JJK acquired the common shares of the Company (upon conversion of the JJK Debenture) for investment purposes. JJK may, from time to time, acquire additional securities of the Company for investment purposes and may, from time to time, increase or decrease its beneficial ownership or control of securities of the Company depending on market or other conditions, general economic conditions, the Company’ business and financial condition and other factors.
Prior to the conversion of the Debentures, Mr. Bartch held 29,519 common shares of the Company, and the Bartch Debenture. As previously disclosed pursuant to Mr. Bartch’s early warning report disclosure, assuming a conversion price of $0.185 per share (which was assumed for illustrative purposes only, it having been noted that the actual conversion price may differ), conversion of the Bartch Debenture could have resulted in the issuance of 7,080,195 common shares to Mr. Bartch, representing 85.15% of the Company’s issued and outstanding shares (assuming only the conversion of the Bartch Debenture). Upon conversion of all Debentures at the actual conversion price of $0.192682432, Mr. Bartch now holds 6,827,419 common shares of the Company, representing 13.95% of its issued and outstanding common shares.
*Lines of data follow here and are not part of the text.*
SRR22360846_bin.1 (ParkinsonLab/Chicken_microbiome): glycogen biosynthesis III (from alpha-maltose 1-phosphate)
Organism: an organism or community that the file does not name
5 reactions and 2 genes.

1. alpha-D-Glucose 1-phosphate 1,6-phosphomutase (rxn00704_c0), EC 5.4.2.2, 2.7.5.1
   Glucose-1-phosphate ⇌ D-glucose-6-phosphate  (cytosol)
   Genes: k141_14687_9974_11350

2. D-Ribose 1,5-phosphomutase (rxn00778_c0), EC 5.4.2.7, 2.7.5.6
   Ribose 1-phosphate ⇌ ribose-5-phosphate  (cytosol)
   Genes: k141_14687_36543_37697 or k141_14687_9974_11350

3. alpha-D-Hexose 1-phosphate 1,6-phosphomutase (rxn02379_c0), EC 5.4.2.2, 2.7.5.1
   alpha-D-Hexose 1-phosphate ⇌ alpha-D-Hexose 6-phosphate  (cytosol)
   Genes: k141_14687_9974_11350

4. alpha-D-glucose 1,6-phosphomutase (rxn12204_c0), EC 5.4.2.2, 2.7.5.1
   Glucose-1-phosphate ⇌ beta-D-Glucose 6-phosphate  (cytosol)
   Genes: k141_14687_9974_11350

5. D-Ribose 1,5-phosphomutase (rxn15115_c0), EC 5.4.2.7, 2.7.5.6
   Ribose 1-phosphate ⇌ alpha-D-Ribose 5-phosphate  (cytosol)
   Genes: k141_14687_36543_37697 or k141_14687_9974_11350

Genes: k141_14687_9974_11350, k141_14687_36543_37697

Mr. Bartch acquired the common shares of the Company (upon conversion of the Bartch Debenture) for investment purposes. Mr. Bartch may, from time to time, acquire additional securities of the Company for investment purposes and may, from time to time, increase or decrease its beneficial ownership or control of securities of the Company depending on market or other conditions, general economic conditions, the Company’ business and financial condition and other factors
This news release is being issued as required by National Instrument 62-103 – The Early Warning System and Related Take-Over Bid and Insider Reporting Issues and National Instrument 62‑104 – Take-Over Bids and Issuer Bids and relates to JJK (which has its head office located at 104 Church Street, Sandyport, Nassau, Bahamas, P.O. Box SP-62707), and Mr. Bartch (an individual residing in San Juan, Puerto Rico) A copy of the Early Warning Reports, with additional information in respect of the foregoing matters, will be available under the Company’ profile on the SEDAR+ website at www.sedarplus.ca , or by contacting the Company.
For further information or to obtain a copy of the Early Warning Reports of JJK or Mr. Bartch, please contact:
NOVERIS HEALTH SCIENCES INC.
Joshua Bartch
Chief Executive Officer
Email: bartchjosh@gmail.com
Phone: +1 (888) 871 - 3936
About Noveris Health Sciences Inc.
The Company is a biotechnology company developing the next generation of innovative medications and therapies to address mental health disorders such as nicotine addiction and posttraumatic stress disorder (PTSD). The core strategy blends advanced technology with an elaborate infrastructure for drug discovery and development. Noveris’ dedicated multinational team constantly develops new paths for breakthrough treatment solutions in areas with considerable unmet needs. By collaborating with some of the world's leading specialists, the Company aspires to responsibly speed up the development of breakthrough medications to provide patients with safer and more effective treatment solutions. At the same time, Noveris’ approach focuses on the next generation of psychedelic medicine by creating innovative compounds with unmatched therapeutic potential through its clinical trial efforts with worldclass scientific and regulatory expertise.